Think twice about the people you think are of lesser value, one could turn out to be the most important person in your life one day.
CHAPTER ONE
CHERRY
6 Years Before
My head is spinning, and my body feels like dead weight. I’m falling into everything, as if I were top-heavy, and can barely stand straight. I lick my lips, and they tingle with an unusual sensation. I giggle and trip on my heels, falling right into a dresser. My elbow crashes into it, but it doesn’t hurt. Though I doubt I’ll be saying the same thing in the morning.
“I am so fucked up,” I slur. I drank way too much. I smoked too much. Drugs and liquor don’t mix well. My brother Tyler threw a party for landing his first DJ gig and invited everyone he knew.
“How many have you had to drink?” I look behind me and see two Erics. God, two of him is way better than one. I blink my eyes rapidly, and he finally comes into focus along with the rest of the room. A bedroom. How did I get in here? His arms are so muscular from college football. He’s played since high school; only before he was a bully to me. Always teasing me and calling me names. Now, he wants me, and has been flirting with me all night. He closes the gap between us and I stop giggling.
“You wanna fool around?” he whispers into my ear, his breath smelling of alcohol. I throw my head back and laugh.
“And why would I want to do that? You used—” I pause, trying to get my thoughts right. “You used to make fun of me in high school.” I sway on my heels, the drugs and booze wreaking havoc on my balance. He tilts his head to the side, his long, blond hair falling to his chin.

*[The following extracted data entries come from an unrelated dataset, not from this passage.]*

7. dGTP:pyruvate 2-O-phosphotransferase (MNXR59293_i), EC 2.7.1.40
   pyruvate + dGTP(3-) ⇌ H(+) + dGDP + phosphoenolpyruvate  (intracellular)
   Genes: LMJF_35_0020 or LMJF_35_0030 or LMJF_32_2950
   KEGG R01858

8. dATP:pyruvate 2-O-phosphotransferase (MNXR59224_i), EC 2.7.1.40
   pyruvate + dATP ⇌ H(+) + dADP + phosphoenolpyruvate  (intracellular)
   Genes: LMJF_35_0020 or LMJF_35_0030 or LMJF_32_2950
   KEGG R01138

9. ATP:dADP phosphotransferase (MNXR55765_i), EC 2.7.4.6
   ATP + dADP ⇌ dATP + ADP  (intracellular)
   Genes: LMJF_32_2950 or LMJF_35_0020 or LMJF_35_0030 or MetaCyc_G3IU_894_MONOMER or MetaCyc_G3IU_2244_MONOMER
   KEGG R01137

10. Deoxyadenosine 5'-triphosphate:DNA deoxynucleotidyltransferase (DNA-directed) (MNXR14582_i), EC 2.7.7.7
   diphosphate(3-) + DNA ⇌ dATP + DNA  (intracellular)
   Genes: POLIB [LMJF_13_0080] or LMJF_16_1540 or LMJF_22_0390 or LMJF_25_1410 or LMJF_32_1720 or LMJF_33_1690 or POL1A [LMJF_34_1260] or LMJF_23_1330
   KEGG R00375

11. 2'-Deoxyadenosine 5'-diphosphate:oxidized-thioredoxin 2'-oxidoreductase (MNXR55886_i), EC 1.17.4.1
   thioredoxin + ADP ⇌ thioredoxin disulfide + H2O + dADP  (intracellular)
   Genes: LMJF_22_1290 or LMJF_28_0890
   KEGG R02017

12. ATP:dAMP phosphotransferase (MNXR55198_i), EC 2.7.4.11, 2.7.4.3
   dADP + ADP ⇌ ATP + dAMP  (intracellular)
   Genes: LMJF_04_0960 or LMJF_21_1250 or LMJF_25_2370 or LMJF_34_0110 or LMJF_34_0120 or LMJF_36_1360
   KEGG R01547

13. IMP:L-aspartate ligase (GDP-forming) (MNXR54990_i), EC 6.3.4.4
   H(+) + IMP(2-) + L-aspartate(1-) + GTP ⇌ 2 H(+) + GDP(2-) + N(6)-(1,2-dicarboxylatoethyl)-AMP(4-) + phosphate  (intracellular)
   Genes: LMJF_13_1190 or MetaCyc_G3IU_6821_MONOMER
   KEGG R01135

14. N6-(1,2-dicarboxyethyl)AMP AMP-lyase (fumarate-forming) (MNXR514_i), EC 4.3.2.2
   AMP + fumarate(2-) ⇌ N(6)-(1,2-dicarboxylatoethyl)-AMP(4-)  (intracellular)
   Genes: LMJF_04_0460 or MetaCyc_G3IU_8154_MONOMER
   KEGG R01083

15. ATP:GMP phosphotransferase (MNXR55568_i), EC 2.7.4.8
   H(+) + GMP(3-) + ATP ⇌ GDP(2-) + ADP  (intracellular)
   Genes: LMJF_33_1090 or LMJF_36_2260 or MetaCyc_G3IU_1991_MONOMER
   KEGG R00332

16. ATP:GDP phosphotransferase (MNXR55757_i), EC 2.7.4.6, 2.7.4.8
   H(+) + GTP + ADP ⇌ ATP + GDP(2-)  (intracellular)
   Genes: LMJF_32_2950 or LMJF_35_0020 or LMJF_35_0030 or MetaCyc_G3IU_894_MONOMER or MetaCyc_G3IU_2244_MONOMER
   KEGG R00330

17. GDP phosphohydrolase (MNXR55751_i), EC 3.6.1.42, 3.6.1.5, 3.6.1.6
   H2O + GDP(2-) ⇌ H(+) + GMP(3-) + phosphate  (intracellular)
   Genes: MetaCyc_G3IU_7353_MONOMER
   KEGG R00328

18. Xanthosine-5'-phosphate:ammonia ligase (AMP-forming) (MNXR2788_i), EC 6.3.4.1, 6.3.5.2
   2 H(+) + diphosphate(3-) + GMP(3-) + AMP ⇌ NH4(+) + 5'-xanthylate(2-) + ATP  (intracellular)
   Genes: LMJF_22_0110
   KEGG R01230

19. AMP aminohydrolase (MNXR714_i), EC 3.5.4.17, 3.5.4.6
   H(+) + AMP + H2O ⇌ IMP(2-) + NH4(+)  (intracellular)
   Genes: LMJF_32_2550 or MetaCyc_G3IU_6842_MONOMER or MetaCyc_G3IU_800_MONOMER or MetaCyc_G3IU_2285_MONOMER or MetaCyc_G3IU_8170_MONOMER
   KEGG R00181

20. IMP:NAD+ oxidoreductase (MNXR3100_i), EC 1.1.1.205
   H(+) + NADH(2-) + 5'-xanthylate(2-) ⇌ IMP(2-) + H2O + NAD(+)  (intracellular)
   Genes: LMJF_17_0725 or LMJF_19_1560 or MetaCyc_G3IU_5773_MONOMER or MetaCyc_G3IU_6183_MONOMER
   KEGG R01130

21. IMP:diphosphate phospho-D-ribosyltransferase (MNXR55640_i), EC 2.4.2.8
   hypoxanthine + 5-phosphoribosyl diphosphate ⇌ diphosphate(3-) + IMP(2-)  (intracellular)
   Genes: HGPRT [LMJF_21_0845] or MetaCyc_G3IU_5485_MONOMER or MetaCyc_G3IU_5486_MONOMER
   KEGG R01132

22. 5'-Inosinate phosphoribohydrolase (MNXR56494_i), EC 3.2.2.12
   hypoxanthine + D-ribose 5-phosphate ⇌ IMP(2-) + H2O  (intracellular)
   Genes: HGPRT [LMJF_21_0845]
   KEGG R01128

23. ATP:inosine 5'-phosphotransferase (MNXR3111_i), EC 2.7.1.73
   H(+) + IMP(2-) + ADP ⇌ ATP + inosine  (intracellular)
   KEGG R01131

24. Inosine 5'-monophosphate phosphohydrolase (MNXR3873_i), EC 3.1.3.1, 3.1.3.31, 3.1.3.5
   inosine + phosphate ⇌ IMP(2-) + H2O  (intracellular)
   KEGG R01126

25. Adenosine aminohydrolase (MNXR466_i), EC 3.5.4.4
   H(+) + H2O + adenosine ⇌ NH4(+) + inosine  (intracellular)
   Genes: MetaCyc_G3IU_2109_MONOMER or MetaCyc_G3IU_1064_MONOMER
   KEGG R01560

26. Guanine aminohydrolase (MNXR2844_i), EC 3.5.4.3
   H(+) + H2O + guanine ⇌ NH4(+) + 9H-xanthine  (intracellular)
   Genes: MetaCyc_G3IU_3492_MONOMER
   KEGG R01676

27. Adenine aminohydrolase (MNXR473_i), EC 3.5.4.2
   H(+) + adenine + H2O ⇌ NH4(+) + hypoxanthine  (intracellular)
   KEGG R01244

28. hypoxanthine:NAD+ oxidoreductase (MNXR3054_i), EC 1.1.1.204, 1.17.1.4
   H2O + hypoxanthine + NAD(+) ⇌ H(+) + NADH(2-) + 9H-xanthine  (intracellular)
   KEGG R01768

29. XMP:pyrophosphate phosphoribosyltransferase (MNXR56050_i), EC 2.4.2.22, 2.4.2.8
   9H-xanthine + 5-phosphoribosyl diphosphate ⇌ diphosphate(3-) + 5'-xanthylate(2-)  (intracellular)
   Genes: HGPRT [LMJF_21_0845] or MetaCyc_G3IU_5485_MONOMER
   KEGG R02142

30. ATP diphosphate-lyase (cyclizing; 3',5'-cyclic-AMP-forming) (MNXR485_i), EC 4.6.1.1
   ATP ⇌ diphosphate(3-) + 3',5'-cyclic AMP(1-)  (intracellular)
   Genes: LMJF_17_0190 or RAC-A [LMJF_17_0200] or RAC-B2 [LMJF_17_0230] or RAC-B3 [LMJF_17_0235] or RAC-B4 [LMJF_17_0237] or LMJF_28_0090 or MetaCyc_G3IU_402_MONOMER or MetaCyc_G3IU_7950_MONOMER or MetaCyc_G3IU_3886_MONOMER or MetaCyc_G3IU_6254_MONOMER or MetaCyc_G3IU_6253_MONOMER or MetaCyc_G3IU_6252_MONOMER or MetaCyc_G3IU_6251_MONOMER or MetaCyc_G3IU_6250_MONOMER or MetaCyc_G3IU_6249_MONOMER
   KEGG R00089

31. adenosine 3',5'-phosphate 5'-nucleotidohydrolase (MNXR4127_i), EC 3.1.4.17, 3.1.4.53
   H2O + 3',5'-cyclic AMP(1-) ⇌ H(+) + AMP  (intracellular)
   Genes: PDEA [LMJF_18_1090]
   KEGG R00191

32. ATP:polynucleotide adenylyltransferase (MNXR59150_i), EC 2.7.7.19, 2.7.7.48, 2.7.7.6
   ATP + A 3'-phosphopolynucleotide ⇌ diphosphate(3-) + A 3'-phosphopolynucleotide  (intracellular)
   Genes: LMJF_13_1120 or LMJF_16_1350 or LMJF_18_0780 or LMJF_19_0420 or LMJF_20_0010 or LMJF_25_0620 or LMJF_28_0120 or LMJF_28_0810 or LMJF_28_2060 or RPOIILS [LMJF_31_2610] or LMJF_32_1280 or LMJF_34_0360 or LMJF_34_0890
   KEGG R00435

33. GTP:RNA guanylyltransferase (DNA-directed) (MNXR59156_i), EC 2.7.7.48, 2.7.7.6
   A 3'-phosphopolynucleotide + GTP ⇌ diphosphate(3-) + A 3'-phosphopolynucleotide  (intracellular)
   Genes: LMJF_13_1120 or LMJF_16_1350 or LMJF_18_0780 or LMJF_19_0420 or LMJF_20_0010 or LMJF_25_0620 or LMJF_28_0120 or LMJF_28_0810 or LMJF_28_2060 or RPOIILS [LMJF_31_2610] or LMJF_32_1280 or LMJF_34_0360 or LMJF_34_0890
   KEGG R00441

34. AMP:diphosphate phospho-D-ribosyltransferase (MNXR54984_i), EC 2.4.2.7, 2.4.2.8
   adenine + 5-phosphoribosyl diphosphate ⇌ diphosphate(3-) + AMP  (intracellular)
   Genes: APRT [LMJF_26_0140] or MetaCyc_G3IU_4473_MONOMER
   KEGG R00190

35. Xanthosine-5'-phosphate:L-glutamine amido-ligase (AMP-forming) (MNXR32727_i), EC 6.3.4.1, 6.3.5.2
   H2O + 5'-xanthylate(2-) + ATP + L-glutamine zwitterion ⇌ 2 H(+) + diphosphate(3-) + GMP(3-) + AMP + L-glutamate  (intracellular)
   Genes: LMJF_22_0110 or MetaCyc_G3IU_5346_MONOMER
   KEGG R01231

36. GMP:diphosphate 5-phospho-alpha-D-ribosyltransferase (MNXR55611_i), EC 2.4.2.22, 2.4.2.7, 2.4.2.8
   guanine + 5-phosphoribosyl diphosphate ⇌ diphosphate(3-) + GMP(3-)  (intracellular)
   Genes: HGPRT [LMJF_21_0845] or APRT [LMJF_26_0140] or MetaCyc_G3IU_5485_MONOMER or MetaCyc_G3IU_5486_MONOMER
   KEGG R01229

37. Guanosine 3',5'-cyclic phosphate 5'-nucleotidohydrolase (MNXR4130_i), EC 3.1.4.17, 3.1.4.35
   H2O + 3',5'-cyclic GMP(1-) ⇌ H(+) + GMP(3-)  (intracellular)
   Genes: PDEA [LMJF_18_1090]
   KEGG R01234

“Did I now?” His voice comes out like silk, enveloping me in a warm cocoon.
“Freckled-face Lindsay Cole, has an ugly pie hole.” I shake my head. Hearing the words leaving my lips sound just as ridiculous as they did back then.
He laughs and rubs at his chin. “Yeah, well, that was high school.” He steps forward and grabs my hips. His touch shoots sparks through my body, and I mewl in response. Drunk Lindsay has no control of her sexual reactions, apparently.
“You were just a girl.” He pulls his brows together. “You’ve really filled out nicely since then.” He chuckles and tilts his head back, assessing me. “Are you still a girl, Lindsay, or has some lucky man made you into a woman?” My body sobers, and my legs clench beneath my little pink dress.
“Wh-what?” I stammer, my eyes widening. Eric smiles and pulls away from me. He kicks the door shut, the music from the party drowned out instantly.
“I am going to take that reply as you’re still a virgin.” He turns and pulls his shirt over his head, revealing all his muscled glory. I sway and lean over, trying to get my fucking eyes to focus on his lean torso.
“Oh, wow,” I mutter. He steps forward and grasps my hips, walking me backward until the backs of my knees hit the bed.
“I’m going to make you a woman tonight, Lindsay Cole,” he whispers as my back presses into the mattress. I close my eyes and sigh.
Finally. Eric McCormick wants me. For some reason, I feel like everything I ever wanted to achieve as a naïve nineteen-year-old has just been accomplished.
Eight Weeks Later
I cough and choke on my thick saliva over the toilet.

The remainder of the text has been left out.